*ASSIGNED TASK:* Look through the data below and extract, unchanged, the lines from the one that contains "Set: Genes Changed" to the one that contains "Study: PMID:32681824", both included.

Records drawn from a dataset
___

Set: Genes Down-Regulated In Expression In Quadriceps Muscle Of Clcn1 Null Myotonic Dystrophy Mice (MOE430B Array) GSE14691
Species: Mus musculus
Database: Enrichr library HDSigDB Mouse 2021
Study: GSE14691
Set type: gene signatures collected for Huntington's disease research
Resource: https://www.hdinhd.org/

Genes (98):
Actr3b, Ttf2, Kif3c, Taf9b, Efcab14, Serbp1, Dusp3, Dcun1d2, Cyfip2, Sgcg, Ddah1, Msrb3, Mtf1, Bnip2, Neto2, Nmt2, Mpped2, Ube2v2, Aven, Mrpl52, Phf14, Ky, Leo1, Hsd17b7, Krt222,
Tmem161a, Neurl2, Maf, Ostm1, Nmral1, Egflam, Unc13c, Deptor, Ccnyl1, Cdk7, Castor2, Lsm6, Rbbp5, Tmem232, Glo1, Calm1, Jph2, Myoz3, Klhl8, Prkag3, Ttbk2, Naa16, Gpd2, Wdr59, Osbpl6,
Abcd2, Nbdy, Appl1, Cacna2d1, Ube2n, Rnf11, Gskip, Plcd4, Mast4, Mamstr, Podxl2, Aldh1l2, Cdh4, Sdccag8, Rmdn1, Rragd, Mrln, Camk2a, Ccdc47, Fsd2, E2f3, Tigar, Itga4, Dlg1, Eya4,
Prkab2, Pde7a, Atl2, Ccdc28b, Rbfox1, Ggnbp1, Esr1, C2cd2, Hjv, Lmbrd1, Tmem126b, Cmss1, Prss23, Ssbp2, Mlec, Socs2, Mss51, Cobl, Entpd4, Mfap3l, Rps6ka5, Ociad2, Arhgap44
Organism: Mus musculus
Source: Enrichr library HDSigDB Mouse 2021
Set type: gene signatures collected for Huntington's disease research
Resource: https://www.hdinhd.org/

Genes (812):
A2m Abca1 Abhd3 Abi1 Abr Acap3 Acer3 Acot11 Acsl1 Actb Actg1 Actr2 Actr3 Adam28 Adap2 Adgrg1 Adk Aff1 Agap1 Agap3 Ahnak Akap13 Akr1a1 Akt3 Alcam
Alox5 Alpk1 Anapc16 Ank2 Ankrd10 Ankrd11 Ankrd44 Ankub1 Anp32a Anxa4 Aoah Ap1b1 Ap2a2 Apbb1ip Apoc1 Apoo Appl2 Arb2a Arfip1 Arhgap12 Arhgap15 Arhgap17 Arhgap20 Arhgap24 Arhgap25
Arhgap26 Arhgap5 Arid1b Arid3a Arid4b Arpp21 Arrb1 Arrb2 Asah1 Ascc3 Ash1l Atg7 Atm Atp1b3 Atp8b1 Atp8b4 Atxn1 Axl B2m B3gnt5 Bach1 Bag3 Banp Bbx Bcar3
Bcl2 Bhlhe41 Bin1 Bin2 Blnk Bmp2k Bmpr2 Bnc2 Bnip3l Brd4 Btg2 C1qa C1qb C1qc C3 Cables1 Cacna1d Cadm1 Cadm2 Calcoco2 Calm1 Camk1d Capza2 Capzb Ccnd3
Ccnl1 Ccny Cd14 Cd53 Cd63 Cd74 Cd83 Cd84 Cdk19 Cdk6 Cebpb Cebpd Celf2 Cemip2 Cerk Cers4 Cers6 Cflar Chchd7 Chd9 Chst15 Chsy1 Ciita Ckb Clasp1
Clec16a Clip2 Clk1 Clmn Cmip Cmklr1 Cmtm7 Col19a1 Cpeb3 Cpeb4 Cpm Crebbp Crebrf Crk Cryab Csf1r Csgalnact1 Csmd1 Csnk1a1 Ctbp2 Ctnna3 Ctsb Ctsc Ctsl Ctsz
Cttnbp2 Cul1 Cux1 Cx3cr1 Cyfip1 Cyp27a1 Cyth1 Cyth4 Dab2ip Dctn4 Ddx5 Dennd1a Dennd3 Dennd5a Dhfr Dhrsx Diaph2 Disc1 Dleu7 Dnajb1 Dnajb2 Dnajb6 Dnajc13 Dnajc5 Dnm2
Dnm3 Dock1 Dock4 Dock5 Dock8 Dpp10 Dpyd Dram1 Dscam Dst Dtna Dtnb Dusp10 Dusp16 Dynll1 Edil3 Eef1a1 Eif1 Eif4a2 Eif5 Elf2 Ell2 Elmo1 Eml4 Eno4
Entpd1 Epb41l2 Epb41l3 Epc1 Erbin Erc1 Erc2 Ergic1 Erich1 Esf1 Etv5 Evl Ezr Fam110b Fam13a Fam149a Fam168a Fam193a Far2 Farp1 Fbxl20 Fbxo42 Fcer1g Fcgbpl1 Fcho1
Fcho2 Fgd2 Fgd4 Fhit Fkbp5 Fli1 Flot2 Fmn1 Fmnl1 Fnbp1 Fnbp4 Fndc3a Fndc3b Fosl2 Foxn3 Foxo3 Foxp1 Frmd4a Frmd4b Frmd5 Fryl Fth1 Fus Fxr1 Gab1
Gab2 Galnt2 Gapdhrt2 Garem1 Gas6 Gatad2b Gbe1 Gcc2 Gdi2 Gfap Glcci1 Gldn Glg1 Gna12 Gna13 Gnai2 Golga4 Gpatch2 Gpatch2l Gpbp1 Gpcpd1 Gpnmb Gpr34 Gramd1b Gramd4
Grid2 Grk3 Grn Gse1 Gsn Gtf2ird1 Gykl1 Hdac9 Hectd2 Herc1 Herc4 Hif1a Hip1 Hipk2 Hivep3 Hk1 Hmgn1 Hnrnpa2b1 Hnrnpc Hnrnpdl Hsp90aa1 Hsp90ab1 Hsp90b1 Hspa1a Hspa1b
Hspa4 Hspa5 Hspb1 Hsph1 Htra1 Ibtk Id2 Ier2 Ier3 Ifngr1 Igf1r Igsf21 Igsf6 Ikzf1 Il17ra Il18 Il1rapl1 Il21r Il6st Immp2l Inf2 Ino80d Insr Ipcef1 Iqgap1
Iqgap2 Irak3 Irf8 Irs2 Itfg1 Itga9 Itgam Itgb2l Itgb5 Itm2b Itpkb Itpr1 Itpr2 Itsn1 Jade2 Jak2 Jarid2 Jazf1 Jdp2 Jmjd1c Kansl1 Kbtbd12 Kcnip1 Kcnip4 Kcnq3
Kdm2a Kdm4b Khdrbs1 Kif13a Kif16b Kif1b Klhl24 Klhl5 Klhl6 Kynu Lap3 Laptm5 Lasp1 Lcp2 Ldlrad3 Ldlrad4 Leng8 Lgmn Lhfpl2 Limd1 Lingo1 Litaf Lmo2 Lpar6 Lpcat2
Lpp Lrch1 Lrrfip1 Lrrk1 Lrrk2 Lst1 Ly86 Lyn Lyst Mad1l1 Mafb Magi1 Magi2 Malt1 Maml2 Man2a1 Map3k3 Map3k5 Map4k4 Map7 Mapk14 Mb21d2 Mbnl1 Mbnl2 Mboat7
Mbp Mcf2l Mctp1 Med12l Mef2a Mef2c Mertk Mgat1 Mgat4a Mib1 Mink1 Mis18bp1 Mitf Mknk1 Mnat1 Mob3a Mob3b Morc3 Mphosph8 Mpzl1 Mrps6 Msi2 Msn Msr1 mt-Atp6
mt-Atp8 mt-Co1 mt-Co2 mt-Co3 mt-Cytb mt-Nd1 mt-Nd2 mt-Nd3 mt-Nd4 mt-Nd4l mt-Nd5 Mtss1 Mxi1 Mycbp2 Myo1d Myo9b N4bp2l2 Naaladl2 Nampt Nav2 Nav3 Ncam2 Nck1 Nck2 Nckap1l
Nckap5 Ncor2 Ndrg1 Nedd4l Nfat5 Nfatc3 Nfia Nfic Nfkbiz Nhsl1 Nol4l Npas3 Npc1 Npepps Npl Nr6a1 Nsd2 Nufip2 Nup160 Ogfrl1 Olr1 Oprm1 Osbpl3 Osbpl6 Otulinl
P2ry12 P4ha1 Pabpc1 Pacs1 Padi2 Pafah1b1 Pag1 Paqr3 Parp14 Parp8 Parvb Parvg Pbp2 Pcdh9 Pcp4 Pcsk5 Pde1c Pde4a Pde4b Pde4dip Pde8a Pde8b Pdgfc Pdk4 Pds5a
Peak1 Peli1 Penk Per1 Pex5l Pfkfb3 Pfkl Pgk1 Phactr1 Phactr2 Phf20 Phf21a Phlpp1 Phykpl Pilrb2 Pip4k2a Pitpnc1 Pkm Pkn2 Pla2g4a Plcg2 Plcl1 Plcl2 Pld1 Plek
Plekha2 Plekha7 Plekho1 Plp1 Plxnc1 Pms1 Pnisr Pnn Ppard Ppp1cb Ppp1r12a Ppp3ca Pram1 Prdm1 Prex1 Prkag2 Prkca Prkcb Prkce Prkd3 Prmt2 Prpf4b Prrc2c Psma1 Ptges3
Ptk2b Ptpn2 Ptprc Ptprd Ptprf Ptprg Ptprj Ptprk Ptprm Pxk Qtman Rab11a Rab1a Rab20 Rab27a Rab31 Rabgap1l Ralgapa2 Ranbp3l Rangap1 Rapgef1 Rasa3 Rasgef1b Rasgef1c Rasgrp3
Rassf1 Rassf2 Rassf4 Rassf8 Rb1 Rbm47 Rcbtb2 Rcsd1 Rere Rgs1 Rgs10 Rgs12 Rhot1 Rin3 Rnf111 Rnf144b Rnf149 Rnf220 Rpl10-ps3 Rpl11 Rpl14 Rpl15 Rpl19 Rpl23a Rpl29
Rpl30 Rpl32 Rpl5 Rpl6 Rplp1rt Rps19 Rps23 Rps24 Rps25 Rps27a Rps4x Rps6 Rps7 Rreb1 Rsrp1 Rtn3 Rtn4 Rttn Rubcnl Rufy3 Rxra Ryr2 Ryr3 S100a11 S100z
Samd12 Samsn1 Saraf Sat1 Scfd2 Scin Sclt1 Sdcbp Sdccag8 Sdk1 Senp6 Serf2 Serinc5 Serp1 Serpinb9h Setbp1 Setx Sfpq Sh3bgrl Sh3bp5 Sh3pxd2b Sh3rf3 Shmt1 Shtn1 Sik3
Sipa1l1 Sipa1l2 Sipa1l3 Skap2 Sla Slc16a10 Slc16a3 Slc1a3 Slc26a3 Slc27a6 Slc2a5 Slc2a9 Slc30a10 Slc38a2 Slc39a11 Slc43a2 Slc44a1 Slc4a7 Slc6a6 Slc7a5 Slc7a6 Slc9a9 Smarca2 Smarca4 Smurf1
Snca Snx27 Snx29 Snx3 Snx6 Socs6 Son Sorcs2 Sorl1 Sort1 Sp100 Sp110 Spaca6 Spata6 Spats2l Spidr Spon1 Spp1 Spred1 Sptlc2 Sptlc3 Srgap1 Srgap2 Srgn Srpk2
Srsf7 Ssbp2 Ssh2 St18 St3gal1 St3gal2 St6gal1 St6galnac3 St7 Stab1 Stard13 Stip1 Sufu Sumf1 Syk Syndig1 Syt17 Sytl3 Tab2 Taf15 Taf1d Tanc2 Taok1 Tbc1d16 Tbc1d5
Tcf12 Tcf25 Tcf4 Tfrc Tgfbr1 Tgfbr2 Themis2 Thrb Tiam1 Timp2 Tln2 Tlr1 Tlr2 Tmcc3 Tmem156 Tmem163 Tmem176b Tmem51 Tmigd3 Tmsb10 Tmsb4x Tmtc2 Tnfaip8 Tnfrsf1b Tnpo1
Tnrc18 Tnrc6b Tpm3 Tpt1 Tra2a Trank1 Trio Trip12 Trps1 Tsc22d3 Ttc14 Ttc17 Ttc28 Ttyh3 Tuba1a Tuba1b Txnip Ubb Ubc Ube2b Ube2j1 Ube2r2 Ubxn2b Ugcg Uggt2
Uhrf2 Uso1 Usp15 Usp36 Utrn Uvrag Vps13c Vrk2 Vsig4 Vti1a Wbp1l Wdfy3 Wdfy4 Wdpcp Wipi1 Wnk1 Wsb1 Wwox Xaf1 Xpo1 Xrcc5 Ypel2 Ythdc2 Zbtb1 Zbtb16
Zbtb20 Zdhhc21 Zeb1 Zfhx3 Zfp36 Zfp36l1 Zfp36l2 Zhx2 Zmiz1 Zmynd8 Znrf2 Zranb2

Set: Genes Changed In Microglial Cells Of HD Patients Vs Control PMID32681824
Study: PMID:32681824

___

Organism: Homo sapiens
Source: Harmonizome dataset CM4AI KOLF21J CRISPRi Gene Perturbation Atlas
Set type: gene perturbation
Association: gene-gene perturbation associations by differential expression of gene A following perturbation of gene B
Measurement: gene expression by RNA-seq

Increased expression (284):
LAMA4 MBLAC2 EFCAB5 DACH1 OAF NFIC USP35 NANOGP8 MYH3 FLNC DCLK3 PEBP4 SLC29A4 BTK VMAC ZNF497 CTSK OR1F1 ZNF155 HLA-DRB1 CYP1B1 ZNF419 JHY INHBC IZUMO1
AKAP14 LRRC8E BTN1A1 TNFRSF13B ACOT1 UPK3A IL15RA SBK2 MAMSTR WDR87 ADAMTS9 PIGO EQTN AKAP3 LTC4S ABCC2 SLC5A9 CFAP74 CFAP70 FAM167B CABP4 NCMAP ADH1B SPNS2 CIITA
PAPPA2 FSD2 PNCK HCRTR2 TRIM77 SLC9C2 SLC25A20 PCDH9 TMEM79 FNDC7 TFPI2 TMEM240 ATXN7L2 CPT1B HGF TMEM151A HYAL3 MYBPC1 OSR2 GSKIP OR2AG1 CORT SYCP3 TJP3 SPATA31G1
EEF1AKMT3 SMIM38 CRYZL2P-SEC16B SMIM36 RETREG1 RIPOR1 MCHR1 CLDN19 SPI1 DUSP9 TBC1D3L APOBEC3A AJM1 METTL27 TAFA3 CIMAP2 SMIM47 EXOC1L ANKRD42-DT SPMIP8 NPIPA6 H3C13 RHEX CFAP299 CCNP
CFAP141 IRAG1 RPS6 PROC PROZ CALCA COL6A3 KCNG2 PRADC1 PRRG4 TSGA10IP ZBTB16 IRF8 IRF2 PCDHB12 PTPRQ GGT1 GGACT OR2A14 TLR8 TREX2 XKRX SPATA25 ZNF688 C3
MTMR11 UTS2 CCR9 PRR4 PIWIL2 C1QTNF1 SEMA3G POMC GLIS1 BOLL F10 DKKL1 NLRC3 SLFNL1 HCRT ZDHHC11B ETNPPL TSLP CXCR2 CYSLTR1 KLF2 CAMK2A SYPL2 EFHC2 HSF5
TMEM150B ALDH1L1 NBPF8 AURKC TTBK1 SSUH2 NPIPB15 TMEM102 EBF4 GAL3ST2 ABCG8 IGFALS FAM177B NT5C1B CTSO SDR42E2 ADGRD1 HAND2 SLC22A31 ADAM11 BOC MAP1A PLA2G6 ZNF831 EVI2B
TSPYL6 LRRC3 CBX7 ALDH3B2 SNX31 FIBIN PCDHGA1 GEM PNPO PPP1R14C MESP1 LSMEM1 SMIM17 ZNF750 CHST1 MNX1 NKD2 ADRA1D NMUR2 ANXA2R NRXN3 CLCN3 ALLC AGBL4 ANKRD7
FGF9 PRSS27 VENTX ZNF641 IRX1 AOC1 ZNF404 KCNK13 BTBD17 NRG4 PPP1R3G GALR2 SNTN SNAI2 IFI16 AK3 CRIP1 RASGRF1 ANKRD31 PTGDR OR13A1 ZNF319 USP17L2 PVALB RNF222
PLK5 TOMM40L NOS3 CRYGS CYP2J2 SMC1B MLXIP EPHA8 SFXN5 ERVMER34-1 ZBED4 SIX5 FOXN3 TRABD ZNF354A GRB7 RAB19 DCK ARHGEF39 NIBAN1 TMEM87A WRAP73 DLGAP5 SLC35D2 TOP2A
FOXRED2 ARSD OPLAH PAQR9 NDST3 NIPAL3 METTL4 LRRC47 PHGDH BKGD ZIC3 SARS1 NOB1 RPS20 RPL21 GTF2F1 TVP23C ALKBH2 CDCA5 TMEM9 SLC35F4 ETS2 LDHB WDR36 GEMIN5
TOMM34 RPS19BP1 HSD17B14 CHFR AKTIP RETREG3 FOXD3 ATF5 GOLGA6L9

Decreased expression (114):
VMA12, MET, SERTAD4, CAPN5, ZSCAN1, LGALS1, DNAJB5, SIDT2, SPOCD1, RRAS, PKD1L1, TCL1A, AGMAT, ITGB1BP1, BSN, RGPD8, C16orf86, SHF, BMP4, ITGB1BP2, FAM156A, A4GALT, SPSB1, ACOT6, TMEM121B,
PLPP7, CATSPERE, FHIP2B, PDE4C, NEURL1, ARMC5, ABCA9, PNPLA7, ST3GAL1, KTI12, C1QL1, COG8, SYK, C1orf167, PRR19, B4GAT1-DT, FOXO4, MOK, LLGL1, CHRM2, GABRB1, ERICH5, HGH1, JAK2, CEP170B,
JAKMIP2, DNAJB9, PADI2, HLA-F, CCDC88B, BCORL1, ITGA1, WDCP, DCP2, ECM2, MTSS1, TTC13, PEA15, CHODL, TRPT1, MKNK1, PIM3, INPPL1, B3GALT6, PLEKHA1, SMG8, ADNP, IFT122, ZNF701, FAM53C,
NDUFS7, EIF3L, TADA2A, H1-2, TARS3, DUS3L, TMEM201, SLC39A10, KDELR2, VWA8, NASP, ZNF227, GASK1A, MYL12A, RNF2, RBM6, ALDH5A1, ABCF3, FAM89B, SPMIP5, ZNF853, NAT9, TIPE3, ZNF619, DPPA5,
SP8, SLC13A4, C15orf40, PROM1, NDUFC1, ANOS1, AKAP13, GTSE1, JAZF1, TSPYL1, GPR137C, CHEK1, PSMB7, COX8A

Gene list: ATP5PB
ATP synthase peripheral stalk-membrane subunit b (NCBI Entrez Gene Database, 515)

___

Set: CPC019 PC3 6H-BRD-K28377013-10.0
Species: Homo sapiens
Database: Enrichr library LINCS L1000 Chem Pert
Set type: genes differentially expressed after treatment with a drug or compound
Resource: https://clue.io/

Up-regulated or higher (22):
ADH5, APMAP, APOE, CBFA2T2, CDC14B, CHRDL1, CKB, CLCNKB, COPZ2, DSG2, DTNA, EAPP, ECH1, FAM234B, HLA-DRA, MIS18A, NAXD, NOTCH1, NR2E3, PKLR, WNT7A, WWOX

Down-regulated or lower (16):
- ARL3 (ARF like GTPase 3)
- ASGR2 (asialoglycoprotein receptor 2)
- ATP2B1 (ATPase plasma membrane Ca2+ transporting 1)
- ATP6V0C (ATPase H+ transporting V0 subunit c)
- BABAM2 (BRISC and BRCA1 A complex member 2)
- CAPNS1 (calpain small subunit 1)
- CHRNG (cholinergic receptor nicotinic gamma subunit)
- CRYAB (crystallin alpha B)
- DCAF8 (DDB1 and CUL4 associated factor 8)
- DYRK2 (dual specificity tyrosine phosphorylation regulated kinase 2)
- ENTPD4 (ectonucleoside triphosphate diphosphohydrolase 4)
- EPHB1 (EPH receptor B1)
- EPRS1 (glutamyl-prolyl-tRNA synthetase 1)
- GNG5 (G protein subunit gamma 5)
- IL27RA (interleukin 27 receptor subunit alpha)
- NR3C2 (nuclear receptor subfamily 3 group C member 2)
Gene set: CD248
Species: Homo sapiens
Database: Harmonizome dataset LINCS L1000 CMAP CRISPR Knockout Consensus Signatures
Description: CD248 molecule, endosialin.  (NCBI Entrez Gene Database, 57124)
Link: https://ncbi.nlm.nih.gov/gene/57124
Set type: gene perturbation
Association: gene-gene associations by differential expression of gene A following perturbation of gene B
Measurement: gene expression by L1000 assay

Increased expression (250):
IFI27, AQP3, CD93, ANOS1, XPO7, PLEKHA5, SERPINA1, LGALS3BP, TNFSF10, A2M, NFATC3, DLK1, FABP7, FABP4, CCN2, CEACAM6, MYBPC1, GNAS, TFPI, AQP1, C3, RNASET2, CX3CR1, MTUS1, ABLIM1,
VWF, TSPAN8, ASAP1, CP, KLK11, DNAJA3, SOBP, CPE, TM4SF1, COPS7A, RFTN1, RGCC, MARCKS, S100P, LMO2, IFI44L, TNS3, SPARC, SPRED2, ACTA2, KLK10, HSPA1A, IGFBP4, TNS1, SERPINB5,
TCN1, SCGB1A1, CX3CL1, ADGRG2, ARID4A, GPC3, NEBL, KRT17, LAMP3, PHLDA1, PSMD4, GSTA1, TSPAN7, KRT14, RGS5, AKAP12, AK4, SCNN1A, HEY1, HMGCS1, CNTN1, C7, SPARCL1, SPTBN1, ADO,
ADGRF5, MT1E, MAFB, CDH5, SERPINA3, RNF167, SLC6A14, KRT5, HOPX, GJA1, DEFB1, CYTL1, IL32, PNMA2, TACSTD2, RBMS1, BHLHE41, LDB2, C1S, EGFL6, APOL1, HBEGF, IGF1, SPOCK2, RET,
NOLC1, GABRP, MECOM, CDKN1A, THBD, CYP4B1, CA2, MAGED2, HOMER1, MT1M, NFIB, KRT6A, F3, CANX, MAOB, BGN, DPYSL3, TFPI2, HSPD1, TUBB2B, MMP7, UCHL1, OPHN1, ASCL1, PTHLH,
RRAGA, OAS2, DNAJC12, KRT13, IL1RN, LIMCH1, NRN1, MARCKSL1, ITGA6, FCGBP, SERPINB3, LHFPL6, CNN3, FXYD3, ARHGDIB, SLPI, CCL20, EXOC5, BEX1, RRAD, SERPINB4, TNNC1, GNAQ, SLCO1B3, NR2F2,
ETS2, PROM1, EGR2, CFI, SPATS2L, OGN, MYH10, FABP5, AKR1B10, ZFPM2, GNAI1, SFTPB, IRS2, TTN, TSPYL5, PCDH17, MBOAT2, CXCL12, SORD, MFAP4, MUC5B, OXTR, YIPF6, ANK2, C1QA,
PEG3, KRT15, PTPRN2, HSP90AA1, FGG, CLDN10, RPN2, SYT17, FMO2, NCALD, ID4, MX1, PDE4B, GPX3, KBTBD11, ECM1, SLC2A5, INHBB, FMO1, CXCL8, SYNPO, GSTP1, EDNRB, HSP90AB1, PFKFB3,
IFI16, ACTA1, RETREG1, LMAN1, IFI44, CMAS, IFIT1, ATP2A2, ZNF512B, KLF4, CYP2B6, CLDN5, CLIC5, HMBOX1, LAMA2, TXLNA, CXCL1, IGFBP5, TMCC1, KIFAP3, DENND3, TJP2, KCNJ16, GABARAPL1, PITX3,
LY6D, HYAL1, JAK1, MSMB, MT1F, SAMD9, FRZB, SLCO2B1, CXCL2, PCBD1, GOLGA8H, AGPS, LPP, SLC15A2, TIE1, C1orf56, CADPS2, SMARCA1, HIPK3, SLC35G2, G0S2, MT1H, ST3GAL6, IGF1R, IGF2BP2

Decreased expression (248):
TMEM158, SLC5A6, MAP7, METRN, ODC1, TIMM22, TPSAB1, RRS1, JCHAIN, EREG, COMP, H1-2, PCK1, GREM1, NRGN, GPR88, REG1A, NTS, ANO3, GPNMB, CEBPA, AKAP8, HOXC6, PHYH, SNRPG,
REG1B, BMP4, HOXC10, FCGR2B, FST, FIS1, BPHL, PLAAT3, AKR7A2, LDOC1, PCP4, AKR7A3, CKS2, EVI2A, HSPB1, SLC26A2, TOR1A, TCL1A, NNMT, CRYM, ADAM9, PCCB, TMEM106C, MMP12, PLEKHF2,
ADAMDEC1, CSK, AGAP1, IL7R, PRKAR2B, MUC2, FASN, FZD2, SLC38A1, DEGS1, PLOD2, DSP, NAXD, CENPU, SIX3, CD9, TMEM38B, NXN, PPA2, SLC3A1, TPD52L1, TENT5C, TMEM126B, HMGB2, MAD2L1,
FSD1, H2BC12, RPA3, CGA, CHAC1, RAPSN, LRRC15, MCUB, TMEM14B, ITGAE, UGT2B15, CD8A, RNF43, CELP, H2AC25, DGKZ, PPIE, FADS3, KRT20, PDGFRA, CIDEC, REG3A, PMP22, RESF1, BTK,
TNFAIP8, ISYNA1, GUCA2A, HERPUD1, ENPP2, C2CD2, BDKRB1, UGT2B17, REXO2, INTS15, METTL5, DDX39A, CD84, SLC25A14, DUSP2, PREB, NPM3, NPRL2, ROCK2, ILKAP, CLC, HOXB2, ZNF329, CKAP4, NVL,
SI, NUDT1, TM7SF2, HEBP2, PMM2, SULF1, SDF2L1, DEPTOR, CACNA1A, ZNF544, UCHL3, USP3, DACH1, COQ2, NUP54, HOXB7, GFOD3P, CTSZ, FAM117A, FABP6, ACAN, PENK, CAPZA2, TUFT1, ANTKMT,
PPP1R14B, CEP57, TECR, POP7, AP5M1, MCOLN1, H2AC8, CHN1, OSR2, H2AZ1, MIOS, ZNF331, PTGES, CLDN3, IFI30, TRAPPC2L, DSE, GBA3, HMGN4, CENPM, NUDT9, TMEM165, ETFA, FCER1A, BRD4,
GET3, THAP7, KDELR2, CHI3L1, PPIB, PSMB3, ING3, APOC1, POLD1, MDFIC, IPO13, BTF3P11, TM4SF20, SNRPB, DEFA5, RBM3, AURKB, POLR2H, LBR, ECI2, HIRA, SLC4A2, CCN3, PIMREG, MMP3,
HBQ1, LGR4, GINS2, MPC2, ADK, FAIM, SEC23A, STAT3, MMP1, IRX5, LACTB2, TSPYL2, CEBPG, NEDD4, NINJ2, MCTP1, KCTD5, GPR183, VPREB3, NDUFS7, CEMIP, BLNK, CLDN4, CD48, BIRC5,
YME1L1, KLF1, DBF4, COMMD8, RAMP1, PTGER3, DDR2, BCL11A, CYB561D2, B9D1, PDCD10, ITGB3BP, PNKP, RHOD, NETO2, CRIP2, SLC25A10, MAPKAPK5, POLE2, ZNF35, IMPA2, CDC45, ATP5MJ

___

*EXERCISE RESULT:*
Set: Genes Changed In Microglial Cells Of HD Patients Vs Control PMID32681824
Study: PMID:32681824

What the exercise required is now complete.